Cameroune / zone anglophone : Human Rights Watch exige la libération du directeur d’école enlevé

Les ravisseurs d’un directeur d’école dans la province du sud-ouest du Cameroun devraient immédiatement le libérer, a déclaré Human Rights Watch aujourd’hui. Les enlèvements de deux directeurs ont eu lieu le 25 mai 2018, à la suite de violences accrues dans les régions anglophones du Cameroun, quelques jours avant le début des examens scolaires nationaux.

Les directeurs, enlevés dans des endroits distincts, sont Georgiana Enanga Sanga, de l’école secondaire gouvernementale Bolifamba Mile 16-Buea, et Eric Ngomba, de l’Académie baptiste camerounaise Yoke-Muyuka.  Ngomba a été libéré avec des blessures à la machette le 29 mai, mais on ignore où se trouve Georgiana Enanga. Les groupes prônant l’indépendance des régions anglophones devraient mettre un terme à toutes les menaces et à la violence contre les étudiants, les enseignants et les écoles, et le gouvernement devrait respecter les normes relatives aux droits humains dans sa réponse.
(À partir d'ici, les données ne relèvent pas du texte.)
532. Glucose-6-phosphate transport via phosphate antiport, periplasmatic
   D-Glucose 6-phosphate [periplasm] + 2 phosphate [cytosol] => D-Glucose 6-phosphate [cytosol] + 2 phosphate [periplasm]

533. D-Galactonate diffusion extracellular to periplasm
   D-Galactonate [extracellular space] <=> D-Galactonate [periplasm]

534. D-galactonate transport via proton symport, reversible, periplasmatic
   D-Galactonate [periplasm] + H+ [periplasm] <=> D-Galactonate [cytosol] + H+ [cytosol]

535. D-Galactarate diffusion extracellular to periplasm
   D-Galactarate [extracellular space] <=> D-Galactarate [periplasm]

536. galactarate transport in via proton symport, periplasmatic
   D-Galactarate [periplasm] + H+ [periplasm] <=> D-Galactarate [cytosol] + H+ [cytosol]

537. galactitol diffusion extracellular to periplasm
   galactitol [extracellular space] <=> galactitol [periplasm]

538. Galactitol transport via PEP:Pyr PTS, periplasmatic
   galactitol [periplasm] + Phosphoenolpyruvate [cytosol] => Galactitol 1-phosphate [cytosol] + Pyruvate [cytosol]

539. galacturonate transport in via proton symport, periplasmatic
   D-Galacturonate [cytosol] + H+ [cytosol] <=> D-Galacturonate [periplasm] + H+ [periplasm]

540. D-Galacturonate diffusion extracellular to periplasm
   D-Galacturonate [extracellular space] <=> D-Galacturonate [periplasm]

541. D-Galactose diffusion extracellular to periplasm
   D-Galactose [extracellular space] <=> D-Galactose [periplasm]

542. D-galactose transport via ABC system, periplasmatic, EC 3.6.3.17
   ATP [cytosol] + D-Galactose [periplasm] + H2O [cytosol] => ADP [cytosol] + D-Galactose [cytosol] + H+ [cytosol] + phosphate [cytosol]

543. Galactose Transport (Uniport), periplasmatic
   D-Galactose [periplasm] <=> D-Galactose [cytosol]

544. D-Galactose Transport via Proton Symport, periplasmatic
   D-Galactose [periplasm] + 2 H+ [periplasm] => D-Galactose [cytosol] + 2 H+ [cytosol]

545. D-Glucosamine diffusion extracellular to periplasm
   D-Glucosamine [extracellular space] <=> D-Glucosamine [periplasm]

546. D-glucosamine transport via PEP:Pyr PTS, periplasmatic
   D-Glucosamine [periplasm] + Phosphoenolpyruvate [cytosol] => D-Glucosamine 6-phosphate [cytosol] + Pyruvate [cytosol]

547. gamma-butyrobetaine transport, periplasmatic
   gamma-butyrobetaine [cytosol] => gamma-butyrobetaine [periplasm]

548. glucuronide-conjugate of 3-methoxy-acetaminophen diffusion extracellular to periplasm
   glucuronide-conjugate of 3-methoxy-acetaminophen [extracellular space] <=> glucuronide-conjugate of 3-methoxy-acetaminophen [periplasm]

549. Glucuronate transport in via proton symport glucuronide-conjugate of 3-methoxy-acetaminophen, periplasmatic
   glucuronide-conjugate of 3-methoxy-acetaminophen [periplasm] + H+ [periplasm] => glucuronide-conjugate of 3-methoxy-acetaminophen [cytosol] + H+ [cytosol]

550. D-gluconate diffusion extracellular to periplasm
   D-gluconate [extracellular space] <=> D-gluconate [periplasm]

551. D-gluconate transport via proton symport, reversible, periplasmatic
   D-gluconate [periplasm] + H+ [periplasm] <=> D-gluconate [cytosol] + H+ [cytosol]

552. D-glucarate(2-) diffusion extracellular to periplasm
   D-glucarate(2-) [extracellular space] <=> D-glucarate(2-) [periplasm]

553. glucarate transport in via proton symport, periplasmatic
   D-glucarate(2-) [periplasm] + H+ [periplasm] <=> D-glucarate(2-) [cytosol] + H+ [cytosol]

“Les ravisseurs d’Enanga devraient la libérer immédiatement, et les groupes séparatistes devraient mettre un terme définitif à toutes les attaques visant à entraver l’éducation des enfants”, a déclaré Philippe Bolopion, directeur adjoint de Global Advocacy à Human Rights Watch. “Les attaques contre les étudiants, les enseignants et les écoles infligent des dommages à long terme aux enfants et nuisent à la réputation de ceux qui les exécutent”.

En novembre 2016, des enseignants anglophones se sont mis en grève pour protester contre la discrimination perçue envers les enseignants et les étudiants anglophones dans le pays majoritairement francophone. La majorité des syndicats d’enseignants ont annulé leur grève en février 2017. Mais les militants séparatistes ont continué à faire pression sur la population locale pour empêcher leurs enfants d’aller à l’école comme tactique pour exercer un effet de levier contre le gouvernement.

Certains ont cherché à imposer ce boycott en menaçant les enseignants et les parents à travers les lettres et les médias sociaux, et en attaquant et en brûlant les écoles. Des milliers d’enfants ont été exclus de l’éducation pendant près de deux années scolaires. Enanga a été enlevée dans la matinée du 25 mai alors qu’elle roulait dans un taxi à environ 50 mètres du campus de son école. Les assaillants ont pris le contrôle de la voiture et l’ont emmenée avec elle. Ngomba a été enlevé le même jour vers 19h30, sur le campus de l’école.

Dans une vidéo diffusée en ligne après l’enlèvement, Ngomba est vu assis par terre avec au moins trois hommes armés pointant leurs armes sur sa tête alors qu’il est interrogé. Une voix hors champ indique que Ngomba a été arrêté parce qu’il est le directeur d’une école qui fonctionne. Les hommes incitent Ngomba à appeler ses collègues enseignants et directeurs à fermer toutes les écoles «dans cette région d’Amba» – une référence aux régions anglophones du Cameroun – et à conseiller à ses collègues de ne pas administrer les examens nationaux.

La vidéo se termine par une voix hors caméra disant: “Alors, c’est un conseil, c’est un conseil et c’est un avertissement … Attention, soyez prudent, faites attention.”

La vidéo comprend des personnes identifiables en arrière-plan qui pourraient être des témoins ou des participants à l’incident. Les autorités locales devraient veiller à ce que les personnes responsables des enlèvements soient identifiées et traduites devant les tribunaux civils, de manière transparente et conformément aux normes internationales relatives aux droits de l’homme.